§ **TRY IT**: Transcribe the following entries word for word. End with the line where "Database: Gene Ontology annotations" appears.

Records from a data collection
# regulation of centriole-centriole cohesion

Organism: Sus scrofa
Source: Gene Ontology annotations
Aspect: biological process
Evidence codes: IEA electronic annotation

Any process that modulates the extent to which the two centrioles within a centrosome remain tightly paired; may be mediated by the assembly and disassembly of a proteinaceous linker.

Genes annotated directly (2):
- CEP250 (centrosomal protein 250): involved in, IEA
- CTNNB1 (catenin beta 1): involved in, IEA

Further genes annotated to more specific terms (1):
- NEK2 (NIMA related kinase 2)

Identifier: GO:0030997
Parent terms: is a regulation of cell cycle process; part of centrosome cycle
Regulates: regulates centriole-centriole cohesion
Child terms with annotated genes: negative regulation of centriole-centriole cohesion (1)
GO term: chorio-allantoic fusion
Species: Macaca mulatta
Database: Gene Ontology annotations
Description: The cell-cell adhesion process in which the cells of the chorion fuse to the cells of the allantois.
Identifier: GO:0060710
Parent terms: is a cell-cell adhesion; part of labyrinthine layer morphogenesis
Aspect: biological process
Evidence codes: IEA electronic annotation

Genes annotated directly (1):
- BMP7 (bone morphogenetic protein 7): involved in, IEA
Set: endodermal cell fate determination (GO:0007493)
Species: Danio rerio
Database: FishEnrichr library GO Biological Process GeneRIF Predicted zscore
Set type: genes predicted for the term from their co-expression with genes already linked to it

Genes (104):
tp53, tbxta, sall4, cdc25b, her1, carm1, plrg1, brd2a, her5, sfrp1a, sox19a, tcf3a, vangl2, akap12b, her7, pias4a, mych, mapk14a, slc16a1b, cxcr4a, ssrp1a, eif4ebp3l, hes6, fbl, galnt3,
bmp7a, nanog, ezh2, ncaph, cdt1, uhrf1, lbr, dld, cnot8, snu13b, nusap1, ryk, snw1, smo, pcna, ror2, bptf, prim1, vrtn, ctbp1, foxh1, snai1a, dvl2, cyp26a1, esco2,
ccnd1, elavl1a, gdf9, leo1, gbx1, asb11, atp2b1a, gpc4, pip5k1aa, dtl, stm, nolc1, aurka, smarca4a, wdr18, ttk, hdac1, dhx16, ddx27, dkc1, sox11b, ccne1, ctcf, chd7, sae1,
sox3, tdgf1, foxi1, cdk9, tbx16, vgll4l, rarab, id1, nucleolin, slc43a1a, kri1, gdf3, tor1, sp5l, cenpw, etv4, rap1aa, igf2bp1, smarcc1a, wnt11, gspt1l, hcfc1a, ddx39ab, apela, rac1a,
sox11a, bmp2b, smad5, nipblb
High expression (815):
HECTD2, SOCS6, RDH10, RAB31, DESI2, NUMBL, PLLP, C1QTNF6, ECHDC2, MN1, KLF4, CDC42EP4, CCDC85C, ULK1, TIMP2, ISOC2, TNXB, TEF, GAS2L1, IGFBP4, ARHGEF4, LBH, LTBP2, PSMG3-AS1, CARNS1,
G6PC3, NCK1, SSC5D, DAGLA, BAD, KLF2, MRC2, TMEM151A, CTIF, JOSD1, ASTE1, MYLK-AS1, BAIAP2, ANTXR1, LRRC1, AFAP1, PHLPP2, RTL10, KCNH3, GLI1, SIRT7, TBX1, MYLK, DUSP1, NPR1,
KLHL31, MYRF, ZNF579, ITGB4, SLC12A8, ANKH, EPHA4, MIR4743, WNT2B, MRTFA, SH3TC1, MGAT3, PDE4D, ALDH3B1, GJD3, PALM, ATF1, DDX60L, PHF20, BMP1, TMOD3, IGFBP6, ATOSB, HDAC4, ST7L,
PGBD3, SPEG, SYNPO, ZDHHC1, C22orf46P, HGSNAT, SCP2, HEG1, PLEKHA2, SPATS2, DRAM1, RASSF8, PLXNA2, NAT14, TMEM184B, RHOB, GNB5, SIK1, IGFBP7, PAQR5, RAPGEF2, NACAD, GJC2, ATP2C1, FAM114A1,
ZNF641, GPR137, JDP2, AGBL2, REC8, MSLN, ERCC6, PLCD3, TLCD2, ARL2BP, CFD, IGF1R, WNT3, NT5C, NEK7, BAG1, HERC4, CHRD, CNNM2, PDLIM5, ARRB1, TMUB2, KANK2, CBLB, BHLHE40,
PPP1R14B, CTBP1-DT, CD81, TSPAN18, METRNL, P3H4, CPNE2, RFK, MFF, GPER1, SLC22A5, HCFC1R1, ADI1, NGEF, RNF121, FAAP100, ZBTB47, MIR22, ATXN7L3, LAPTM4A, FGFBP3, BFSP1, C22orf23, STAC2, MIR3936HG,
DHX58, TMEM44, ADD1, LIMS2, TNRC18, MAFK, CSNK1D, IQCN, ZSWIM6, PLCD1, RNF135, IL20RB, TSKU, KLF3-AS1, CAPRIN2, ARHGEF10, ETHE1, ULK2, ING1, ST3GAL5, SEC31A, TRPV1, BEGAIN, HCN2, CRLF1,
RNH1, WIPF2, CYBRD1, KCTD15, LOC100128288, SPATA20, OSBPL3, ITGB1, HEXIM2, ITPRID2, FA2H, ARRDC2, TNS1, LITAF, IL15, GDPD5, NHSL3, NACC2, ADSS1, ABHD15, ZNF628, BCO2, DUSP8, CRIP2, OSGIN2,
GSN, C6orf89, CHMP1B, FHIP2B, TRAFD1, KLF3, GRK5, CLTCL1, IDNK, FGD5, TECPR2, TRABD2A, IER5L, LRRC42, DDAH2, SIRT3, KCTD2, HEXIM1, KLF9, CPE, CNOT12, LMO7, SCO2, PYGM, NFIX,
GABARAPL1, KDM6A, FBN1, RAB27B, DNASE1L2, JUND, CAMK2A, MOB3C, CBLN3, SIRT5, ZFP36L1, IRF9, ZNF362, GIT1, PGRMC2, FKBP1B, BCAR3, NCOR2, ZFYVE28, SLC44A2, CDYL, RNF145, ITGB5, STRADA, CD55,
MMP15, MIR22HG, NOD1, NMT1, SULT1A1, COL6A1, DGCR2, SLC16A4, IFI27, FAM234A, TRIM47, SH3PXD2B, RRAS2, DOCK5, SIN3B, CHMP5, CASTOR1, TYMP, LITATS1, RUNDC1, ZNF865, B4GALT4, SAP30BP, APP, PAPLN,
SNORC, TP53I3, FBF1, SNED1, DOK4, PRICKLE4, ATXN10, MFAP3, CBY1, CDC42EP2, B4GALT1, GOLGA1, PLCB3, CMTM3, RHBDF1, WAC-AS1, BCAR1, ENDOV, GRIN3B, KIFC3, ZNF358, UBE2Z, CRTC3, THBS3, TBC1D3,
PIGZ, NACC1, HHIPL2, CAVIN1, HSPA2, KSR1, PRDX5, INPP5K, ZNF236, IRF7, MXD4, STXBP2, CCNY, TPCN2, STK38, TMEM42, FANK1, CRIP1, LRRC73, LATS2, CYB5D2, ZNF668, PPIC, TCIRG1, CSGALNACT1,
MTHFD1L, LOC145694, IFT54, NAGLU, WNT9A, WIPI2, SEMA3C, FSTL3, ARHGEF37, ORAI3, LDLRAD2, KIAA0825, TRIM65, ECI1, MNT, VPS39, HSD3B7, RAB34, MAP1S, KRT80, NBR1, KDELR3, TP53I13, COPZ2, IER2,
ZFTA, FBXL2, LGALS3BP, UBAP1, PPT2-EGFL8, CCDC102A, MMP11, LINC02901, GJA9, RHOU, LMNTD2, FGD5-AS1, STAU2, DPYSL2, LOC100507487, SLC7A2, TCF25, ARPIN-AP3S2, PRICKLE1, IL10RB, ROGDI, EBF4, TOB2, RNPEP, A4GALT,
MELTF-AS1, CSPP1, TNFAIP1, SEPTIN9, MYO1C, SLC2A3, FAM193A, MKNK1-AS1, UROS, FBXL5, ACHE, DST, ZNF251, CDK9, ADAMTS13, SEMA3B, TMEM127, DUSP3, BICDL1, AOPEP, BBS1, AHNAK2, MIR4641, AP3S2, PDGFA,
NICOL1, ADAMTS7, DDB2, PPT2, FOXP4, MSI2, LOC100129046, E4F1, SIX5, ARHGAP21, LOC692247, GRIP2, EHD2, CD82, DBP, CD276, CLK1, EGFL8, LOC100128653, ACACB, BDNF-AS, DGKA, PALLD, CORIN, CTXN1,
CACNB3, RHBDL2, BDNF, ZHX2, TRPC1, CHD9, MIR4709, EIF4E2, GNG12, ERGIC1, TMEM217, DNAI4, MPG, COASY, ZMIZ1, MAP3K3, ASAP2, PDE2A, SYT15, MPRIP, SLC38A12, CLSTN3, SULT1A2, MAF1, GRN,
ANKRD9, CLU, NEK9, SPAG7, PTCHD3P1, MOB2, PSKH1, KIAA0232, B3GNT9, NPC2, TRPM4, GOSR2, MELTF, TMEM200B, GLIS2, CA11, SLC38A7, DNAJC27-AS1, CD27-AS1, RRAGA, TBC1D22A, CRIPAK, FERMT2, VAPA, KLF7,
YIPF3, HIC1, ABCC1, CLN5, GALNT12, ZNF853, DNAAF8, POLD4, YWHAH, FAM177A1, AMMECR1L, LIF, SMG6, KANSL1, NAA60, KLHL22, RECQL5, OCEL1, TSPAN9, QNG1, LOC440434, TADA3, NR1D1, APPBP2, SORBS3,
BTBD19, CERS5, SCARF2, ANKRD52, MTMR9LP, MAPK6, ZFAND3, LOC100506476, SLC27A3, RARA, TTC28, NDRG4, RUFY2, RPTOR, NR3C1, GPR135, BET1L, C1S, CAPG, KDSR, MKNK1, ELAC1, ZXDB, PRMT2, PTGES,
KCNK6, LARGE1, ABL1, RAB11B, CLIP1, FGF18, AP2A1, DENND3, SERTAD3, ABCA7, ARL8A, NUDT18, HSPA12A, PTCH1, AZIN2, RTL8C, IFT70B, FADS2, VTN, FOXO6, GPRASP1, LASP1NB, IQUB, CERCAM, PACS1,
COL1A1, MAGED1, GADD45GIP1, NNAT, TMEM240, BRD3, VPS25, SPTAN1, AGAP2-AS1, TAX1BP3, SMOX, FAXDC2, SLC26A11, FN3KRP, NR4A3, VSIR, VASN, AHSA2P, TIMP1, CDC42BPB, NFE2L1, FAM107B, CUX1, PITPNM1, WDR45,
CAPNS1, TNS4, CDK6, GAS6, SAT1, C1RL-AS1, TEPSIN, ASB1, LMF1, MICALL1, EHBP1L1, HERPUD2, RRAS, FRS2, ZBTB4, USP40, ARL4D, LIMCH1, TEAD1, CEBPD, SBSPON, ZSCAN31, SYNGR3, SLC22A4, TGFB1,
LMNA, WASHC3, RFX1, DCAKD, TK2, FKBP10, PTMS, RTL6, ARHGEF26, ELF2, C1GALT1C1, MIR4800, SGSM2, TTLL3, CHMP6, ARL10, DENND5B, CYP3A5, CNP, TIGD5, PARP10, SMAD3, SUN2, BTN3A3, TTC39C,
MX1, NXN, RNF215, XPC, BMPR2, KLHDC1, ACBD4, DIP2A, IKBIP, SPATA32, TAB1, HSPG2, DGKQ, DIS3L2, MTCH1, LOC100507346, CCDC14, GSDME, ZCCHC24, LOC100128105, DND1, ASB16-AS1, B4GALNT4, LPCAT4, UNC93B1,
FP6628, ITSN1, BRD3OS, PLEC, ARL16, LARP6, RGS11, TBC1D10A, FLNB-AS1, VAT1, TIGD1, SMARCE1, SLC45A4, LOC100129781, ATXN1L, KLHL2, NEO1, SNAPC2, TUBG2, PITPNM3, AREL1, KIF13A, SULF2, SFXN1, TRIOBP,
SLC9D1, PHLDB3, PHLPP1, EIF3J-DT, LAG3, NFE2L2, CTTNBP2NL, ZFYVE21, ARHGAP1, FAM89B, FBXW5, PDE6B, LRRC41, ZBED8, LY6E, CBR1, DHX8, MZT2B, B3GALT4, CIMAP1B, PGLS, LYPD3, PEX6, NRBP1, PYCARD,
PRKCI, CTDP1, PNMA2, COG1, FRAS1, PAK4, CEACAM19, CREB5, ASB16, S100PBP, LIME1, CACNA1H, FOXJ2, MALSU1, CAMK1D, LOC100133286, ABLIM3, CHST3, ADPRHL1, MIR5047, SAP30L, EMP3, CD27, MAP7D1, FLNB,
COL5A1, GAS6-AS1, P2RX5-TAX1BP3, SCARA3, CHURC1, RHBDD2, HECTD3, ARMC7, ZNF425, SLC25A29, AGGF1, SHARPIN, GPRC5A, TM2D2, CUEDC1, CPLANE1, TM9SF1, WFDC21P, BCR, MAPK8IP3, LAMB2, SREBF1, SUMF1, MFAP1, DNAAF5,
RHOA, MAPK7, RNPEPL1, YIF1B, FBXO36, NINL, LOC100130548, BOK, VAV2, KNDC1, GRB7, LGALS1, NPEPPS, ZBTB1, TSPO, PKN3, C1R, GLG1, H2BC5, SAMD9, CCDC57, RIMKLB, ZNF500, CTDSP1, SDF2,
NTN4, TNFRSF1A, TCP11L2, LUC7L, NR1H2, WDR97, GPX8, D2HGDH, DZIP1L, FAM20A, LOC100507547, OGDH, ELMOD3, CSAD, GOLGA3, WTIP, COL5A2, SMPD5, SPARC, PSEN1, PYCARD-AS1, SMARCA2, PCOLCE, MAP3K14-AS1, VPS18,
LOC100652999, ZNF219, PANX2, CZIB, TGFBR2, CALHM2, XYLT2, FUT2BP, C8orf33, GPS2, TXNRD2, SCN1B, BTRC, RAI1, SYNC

§ **ANSWER FOR THE TASK**:
# regulation of centriole-centriole cohesion

Organism: Sus scrofa
Source: Gene Ontology annotations
Aspect: biological process
Evidence codes: IEA electronic annotation

Any process that modulates the extent to which the two centrioles within a centrosome remain tightly paired; may be mediated by the assembly and disassembly of a proteinaceous linker.

Genes annotated directly (2):
- CEP250 (centrosomal protein 250): involved in, IEA
- CTNNB1 (catenin beta 1): involved in, IEA

Further genes annotated to more specific terms (1):
- NEK2 (NIMA related kinase 2)

Identifier: GO:0030997
Parent terms: is a regulation of cell cycle process; part of centrosome cycle
Regulates: regulates centriole-centriole cohesion
Child terms with annotated genes: negative regulation of centriole-centriole cohesion (1)
GO term: chorio-allantoic fusion
Species: Macaca mulatta
Database: Gene Ontology annotations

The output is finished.